中村朱里さんの症状
中村朱里(高校2年生)
—— 率直に映画の感想はいかがでしたか?
中村朱里(以下、中村) 喉が渇きました(笑)。普通映画ってポップコーン食べたり、飲み物を飲んだりとかして、楽しむものじゃないですか。そんな余裕なかったですね。なんか……すごい苦しかったです。見てて、ふわぁって。
—— 印象に残ってるシーンは?
中村 印象に残ったっていうか、見れなかったのが、ボク(清水尋也)が、遠藤那美(二階堂ふみ)の耳を切るシーンが一番見れなくて。あのシーンが一番いやでした。他のグロいところは全然まともに見れてたんですけど。
ボク(清水尋也)はもともと普通の子で、ただのいじめられっ子だったのに、加奈子(小松菜奈)のせいで壊れてっちゃった。うわー、人ってこんなに変わっちゃうのかなぁって思って、すごい衝撃的でした。
—— 加奈子(小松菜奈)のことはどう思いましたか?
中村 憧れるのはわかります。どんなとこにいてもなんか、いちばん綺麗で狂っていて。
でも、結局彼女、「愛してる」とか言ったくせに、愛してないじゃないですか。気に入った子とかを言葉で丸め込んで堕としたりして。でも、結局何するかっていったら、堕としたままじゃないですか。ただ見てるだけ。だから加奈子の気持ちがどこにあったんだろうって。一体何がしたかったのかなって思いました。
—— もし加奈子(小松菜奈)に出会ってしまったら?
中村 どうなんですかね。クラスメイトで話す程度で終わってほしいです。あんな風になりたくないです。こわいです。
わたしは、うるさいし、わーきゃー言っちゃうほうなんで興味もたれないと思うんですよ。てか持ってほしくないです。見てるだけでいいです。

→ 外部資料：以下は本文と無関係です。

One subsystem of CLasIshi_M15 (cristalzucsd/Liberibacter), a genome-scale metabolic model of an organism or community that the file does not name: 27 reactions and 20 genes.

1. L-ascorbate transport via PEP:Pyr PTS (periplasm)
   Phosphoenolpyruvate + L-Ascorbate -> Pyruvate + L-ascorbate-6-phosphate  (unknownCompartment1)
   Genes: (VBICanLib130745_0057 and VBICanLib130745_0056 and VBICanLib130745_1063 and VBICanLib130745_1063) or VBICanLib130745_1125

2. Butanesulfonate transport via ABC system (periplasm)
   ATP + H2O + Butanesulfonate -> H+ + ADP + Phosphate + Butanesulfonate  (unknownCompartment1)
   Genes: VBICanLib130745_0653 and VBICanLib130745_0652 and VBICanLib130745_0244

3. D-carnitine transport via ABC system (periplasm)
   ATP + H2O + D-Carnitine -> H+ + ADP + Phosphate + D-Carnitine  (unknownCompartment1)
   Genes: VBICanLib130745_0243 and VBICanLib130745_0244

4. Crotonobetaine transport via ABC system (periplasm)
   ATP + H2O + Crotonobetaine -> H+ + ADP + Phosphate + Crotonobetaine  (unknownCompartment1)
   Genes: VBICanLib130745_0262

5. L-glutamine transport via ABC system (periplasm), EC 3.6.3.21
   ATP + H2O + L-Glutamine -> H+ + ADP + Phosphate + L-Glutamine  (unknownCompartment1)
   Genes: VBICanLib130745_0841

6. KDO(2)-lipid IV A transport via ABC system (periplasm)
   ATP + H2O + KDO(2)-lipid IV(A) -> H+ + ADP + Phosphate + KDO(2)-lipid IV(A)  (unknownCompartment1)
   Genes: VBICanLib130745_0850

7. D-Malate transport via proton symport (2 H) (periplasm)
   2 H+ (h_p_u) + D-Malate (mal__D_p_u) -> 2 H+ (h_c_u) + D-Malate (mal__D_c_u)  (unknownCompartment1)
   Genes: VBICanLib130745_1069

8. Orotate transport via proton symport (2 H) (periplasm)
   2 H+ (h_p_u) + Orotate (orot_p_u) -> 2 H+ (h_c_u) + Orotate (orot_c_u)  (unknownCompartment1)
   Genes: VBICanLib130745_0490

9. Phosphatidate transport via ABC system (n-C12:0, periplasm)
   ATP + H2O + 1,2-didodecanoyl-sn-glycerol 3-phosphate -> H+ + ADP + Phosphate + 1,2-didodecanoyl-sn-glycerol 3-phosphate  (unknownCompartment1)
   Genes: VBICanLib130745_0624

10. Phosphatidate transport via ABC system (n-C14:0, periplasm)
   ATP + H2O + 1,2-ditetradecanoyl-sn-glycerol 3-phosphate -> H+ + ADP + Phosphate + 1,2-ditetradecanoyl-sn-glycerol 3-phosphate  (unknownCompartment1)
   Genes: VBICanLib130745_0850

11. Phosphatidate transport via ABC system (n-C14:1, periplasm)
   ATP + H2O + 1,2-ditetradec-7-enoyl-sn-glycerol 3-phosphate -> H+ + ADP + Phosphate + 1,2-ditetradec-7-enoyl-sn-glycerol 3-phosphate  (unknownCompartment1)
   Genes: VBICanLib130745_0297

12. Phosphatidate transport via ABC system (n-C16:0, periplasm)
   ATP + H2O + 1,2-dihexadecanoyl-sn-glycerol 3-phosphate -> H+ + ADP + Phosphate + 1,2-dihexadecanoyl-sn-glycerol 3-phosphate  (unknownCompartment1)
   Genes: VBICanLib130745_0081

13. Phosphatidate transport via ABC system (n-C16:1, periplasm)
   ATP + H2O + 1,2-dihexadec-9-enoyl-sn-glycerol 3-phosphate -> H+ + ADP + Phosphate + 1,2-dihexadec-9-enoyl-sn-glycerol 3-phosphate  (unknownCompartment1)
   Genes: VBICanLib130745_0081

14. Phosphatidate transport via ABC system (n-C18:0, periplasm)
   ATP + H2O + 1,2-dioctadecanoyl-sn-glycerol 3-phosphate -> H+ + ADP + Phosphate + 1,2-dioctadecanoyl-sn-glycerol 3-phosphate  (unknownCompartment1)
   Genes: VBICanLib130745_0081

15. Phosphatidate transport via ABC system (n-C18:1, periplasm)
   ATP + H2O + 1,2-dioctadec-11-enoyl-sn-glycerol 3-phosphate -> H+ + ADP + Phosphate + 1,2-dioctadec-11-enoyl-sn-glycerol 3-phosphate  (unknownCompartment1)
   Genes: VBICanLib130745_0081

16. Phosphatidylethanolamine transport via ABC system (n-C14:0, periplasm)
   ATP + H2O + Phosphatidylethanolamine (ditetradecanoyl, n-C14:0) -> H+ + ADP + Phosphate + Phosphatidylethanolamine (ditetradecanoyl, n-C14:0)  (unknownCompartment1)
   Genes: VBICanLib130745_1051

17. Phosphatidylethanolamine transport via ABC system (n-C14:1, periplasm)
   ATP + H2O + Phosphatidylethanolamine (ditetradec-7-enoyl, n-C14:1) -> H+ + ADP + Phosphate + Phosphatidylethanolamine (ditetradec-7-enoyl, n-C14:1)  (unknownCompartment1)
   Genes: VBICanLib130745_0850

18. Phosphatidylglycerol transport via ABC system (n-C12:0, periplasm)
   ATP + H2O + Phosphatidylglycerol (didodecanoyl, n-C12:0) -> H+ + ADP + Phosphate + Phosphatidylglycerol (didodecanoyl, n-C12:0)  (unknownCompartment1)
   Genes: VBICanLib130745_0081

19. Phosphatidylglycerol transport via ABC system (n-C14:0, periplasm)
   ATP + H2O + Phosphatidylglycerol (ditetradecanoyl, n-C14:0) -> H+ + ADP + Phosphate + Phosphatidylglycerol (ditetradecanoyl, n-C14:0)  (unknownCompartment1)
   Genes: VBICanLib130745_0081

20. Phosphatidylglycerol transport via ABC system (n-C14:1, periplasm)
   ATP + H2O + Phosphatidylglycerol (ditetradec-7-enoyl, n-C14:1) -> H+ + ADP + Phosphate + Phosphatidylglycerol (ditetradec-7-enoyl, n-C14:1)  (unknownCompartment1)
   Genes: VBICanLib130745_0081

21. Phosphatidylglycerol transport via ABC system (n-C16:0, periplasm)
   ATP + H2O + Phosphatidylglycerol (dihexadecanoyl, n-C16:0) -> H+ + ADP + Phosphate + Phosphatidylglycerol (dihexadecanoyl, n-C16:0)  (unknownCompartment1)
   Genes: VBICanLib130745_0081

22. Phosphatidylglycerol transport via ABC system (n-C16:1, periplasm)
   ATP + H2O + Phosphatidylglycerol (dihexadec-9-enoyl, n-C16:1) -> H+ + ADP + Phosphate + Phosphatidylglycerol (dihexadec-9-enoyl, n-C16:1)  (unknownCompartment1)
   Genes: VBICanLib130745_0081

23. Phosphatidylglycerol transport via ABC system (n-C18:0, periplasm)
   ATP + H2O + Phosphatidylglycerol (dioctadecanoyl, n-C18:0) -> H+ + ADP + Phosphate + Phosphatidylglycerol (dioctadecanoyl, n-C18:0)  (unknownCompartment1)
   Genes: VBICanLib130745_0081

24. Phosphatidylglycerol transport via ABC system (n-C18:1, periplasm)
   ATP + H2O + Phosphatidylglycerol (dioctadec-11-enoyl, n-C18:1) -> H+ + ADP + Phosphate + Phosphatidylglycerol (dioctadec-11-enoyl, n-C18:1)  (unknownCompartment1)
   Genes: VBICanLib130745_0081

25. Phosphatidylglycerophosphate transport via ABC system (n-C14:0, periplasm)
   ATP + H2O + Phosphatidylglycerophosphate (ditetradecanoyl, n-C14:0) -> H+ + ADP + Phosphate + Phosphatidylglycerophosphate (ditetradecanoyl, n-C14:0)  (unknownCompartment1)
   Genes: VBICanLib130745_0081

26. Phosphatidylglycerophosphate transport via ABC system (n-C14:1, periplasm)
   ATP + H2O + Phosphatidylglycerophosphate (ditetradec-7-enoyl, n-C14:1) -> H+ + ADP + Phosphate + Phosphatidylglycerophosphate (ditetradec-7-enoyl, n-C14:1)  (unknownCompartment1)
   Genes: VBICanLib130745_0709

27. Thiamine transport via ABC system (periplasm)
   ATP + H2O + Thiamin -> H+ + ADP + Phosphate + Thiamin  (unknownCompartment1)
   Genes: VBICanLib130745_0998 and VBICanLib130745_0999

Subsystem: Transport, Inner Membrane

—— 狂った人がいっぱい出てきたけれども、彼らのことはどう思いましたか?
中村 一番怖いなって思ったのが、先生(中谷美紀)ですよね。なんか子供のために、そこまでできるんだなって。わたしの経験を振り返っても、あぁ、親ってこういう存在なのかもしれないって。子供を守るためなら、いい人にも悪い人にもなっちゃうんだなって思いました。親って、なんにでもなれるんだなって。

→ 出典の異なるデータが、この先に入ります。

1359. Glucuronidated bile acid excretion (LCA-3G)
   ATP [cytosol] + H2O [cytosol] + Lithocholic acid-3glucuronide, CDCA-3G [cytosol] → ADP [cytosol] + H+ [cytosol] + Pi [cytosol] + Lithocholic acid-3glucuronide, CDCA-3G [extracellular]
   Genes: ABCC2 or ABCB11 or ABCC3 or ABCG2
   Evidence: PMID 10529008, 25210150

1360. Glucuronidated Compound Transport (LCA-3G)
   Lithocholic acid-3glucuronide, CDCA-3G [cytosol] ⇌ Lithocholic acid-3glucuronide, CDCA-3G [endoplasmic reticulum]

1361. Bile salt transport (hyodeoxycholic acid)
   hyodeoxycholate [cytosol] ⇌ hyodeoxycholate [endoplasmic reticulum]
   Evidence: PMID 15975683

1362. 1A25HVITD2t
   1-alpha,25-dihydroxyvitamin D2 [cytosol] ⇌ 1-alpha,25-dihydroxyvitamin D2 [extracellular]

1363. Ca ATPase, EC 7.1.2.1
   ATP [cytosol] + Ca2+ [cytosol] + H2O [cytosol] → ADP [cytosol] + Ca2+ [extracellular] + H+ [extracellular] + Pi [cytosol]
   Genes: ATP2B4 or ATP2B3 or ATP2B1 or ATP2B2
   Evidence: PMID 7876199, 8396145

1364. Na+/Ca2+-NH4+ Antiport
   Ca2+ [extracellular] + 4 Na+ [cytosol] + NH4+ [extracellular] ⇌ Ca2+ [cytosol] + 4 Na+ [extracellular] + NH4+ [cytosol]
   Genes: SLC24A1 or SLC24A2
   Evidence: PMID 10484410, 10662833, 11294880, 12379639, 14770312, 9478004

1365. transport of Ca2+ (cytosol to extracellular), EC 7.2.2.10
   ATP [cytosol] + 2 Ca2+ [cytosol] + H2O [cytosol] → ADP [cytosol] + 2 Ca2+ [extracellular] + H+ [cytosol] + Pi [cytosol]
   Genes: ATP2C1 or ATP2B4 or ATP2C2 or ATP2B3 or ATP2B1 or ATP2A3 or ATP2B2 or ATP2A2 or ATP2A1

1366. Transport of Homocarnosine
   Ca2+ [cytosol] + H+ [extracellular] + homocarnosine [cytosol] ⇌ Ca2+ [extracellular] + H+ [cytosol] + homocarnosine [extracellular]
   Evidence: PMID 24514908

1367. Calcium (Ca+2) Transport via Diffusion (Extracellular to Cytosol)
   Ca2+ [extracellular] ⇌ Ca2+ [cytosol]
   Evidence: PMID 21749716

1368. transport of Ca2+ and Na+ (cytosol to extracellular)
   Ca2+ [cytosol] + 3 Na+ [extracellular] → Ca2+ [extracellular] + 3 Na+ [cytosol]
   Genes: SLC8A3 or SLC8A2 or SLC8A1

1369. transport of Ca2+ and K+ (cytosol to extracellular)
   Ca2+ [cytosol] + K+ [cytosol] + 4 Na+ [extracellular] → Ca2+ [extracellular] + K+ [extracellular] + 4 Na+ [cytosol]
   Genes: SLC24A1 or SLC24A4 or SLC24A2 or SLC24A3 or SLC24A5

1370. transport of Ca2+ and Na+ (cytosol to extracellular)
   Ca2+ [cytosol] + 4 Na+ [extracellular] + NH3 [cytosol] → Ca2+ [extracellular] + 4 Na+ [cytosol] + NH3 [extracellular]
   Genes: SLC24A1 or SLC24A2

1371. transport of lauric acid (cytosol to extracellular)
   lauric acid [extracellular] → lauric acid [cytosol]
   Genes: SLC27A6 or FABP3 or SLC27A1 or CD36 or SLC27A3 or FABP2 or FABP1 or FABP7 or FABP5 or SLC27A4 or FABP6 or FABP4 or FABP12 or FABP9
   Evidence: PMID 12856180, 12883891, 11023036, 1554704, 18021224, 4553030, 793184, 8725559, 8781017, 12739169

1372. transport of lauric acid (cytosol to extracellular)
   ATP [cytosol] + H2O [cytosol] + lauric acid [cytosol] → ADP [cytosol] + H+ [cytosol] + lauric acid [extracellular] + Pi [cytosol]
   Genes: NAE1 or AP1G1 or CA5A
   Evidence: PMID 16858612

藤島昭和(役所広司)もそうじゃないですか。なんだかんだ、あんなに殴られたりとかされてるのにも関わらず、いつまでたっても娘の加奈子(小松菜奈)を探すわけじゃないですか。やっぱり親子ってなんか、特別なんだなって思いました。
—— 登場する人々の狂気は理解できましたか?
中村 理解できない人はいないですね。だいたい言いたいことはわかります。
「みんな、なんで加奈子に夢中なるの?」って、二階堂ふみちゃんの役の彼女も、彼女なりに、加奈子ちゃん(小松菜奈)に憧れてたわけじゃないですか。
まぁ、憧れの人っているわけで。やっぱり憧れてる人とか、好きな人のために尽くしたいって思っちゃって、好きとか憧れとかって強いから、その人に何されても痛くもかゆくもないんですよね。だから、わかるなって思いました。
—— 映画を見て「人間らしさ」って、なんだと思いましたか?
中村 出てくる人たちって、みんな自分のことに対して一直線だったじゃないですか。で、みんな一方通行じゃないですか。なんていうんだろう……人間って、なんだかんだ言って、自分のことしか見えてないのかなって。誰かのために、とかじゃなくて、自分のためにしか行動してないのかなって思いましたね。
—— 暴力、薬物、性犯罪など、いろいろ刺激的なものが出てきましたが、リアリティは感じられましたか?
中村 過激過ぎて、リアリティは感じられなかったです。ただ、もしも自分のまわりでこういうことが実際に起こっても、度が過ぎちゃって、「現実離れしてるな」って思うと思います。
だから、完全に傍観者でしたね。映画見てて本当にありうる世界かなって考えちゃって。今の自分の現実とかけ離れすぎているから。
—— 映画『渇き。』を友だちには薦めますか?
中村 オススメします。えぐい人間ドラマだよって(笑)。ただ、血が苦手な人は見られないですよね。あと、何も知らない純粋な子に見せたら、どういう反応するのかなって思います(笑)。
—— 今日はみなさんに見せるのが、すこし心配でした。
中村 全然大丈夫です。楽しかったです。ずっと見たかったんで、すごいうれしかったです。
井早匠平さんの症状
井早 匠平 (高校2年生)
—— 率直に映画の感想はいかがでしたか?
井早匠平(以下、井早) 楽しかったです。映画としてはすごい楽しかった。新鮮さがあったっていうか。シーンの切り替えとかが、今まで見た映画のなかでこういう切り替え方は全然なかったので、斬新というか。過去と今を切り替えていく感じも、最初は慣れなかったんですけど途中から慣れてきて、こういうのもありかなと思いました。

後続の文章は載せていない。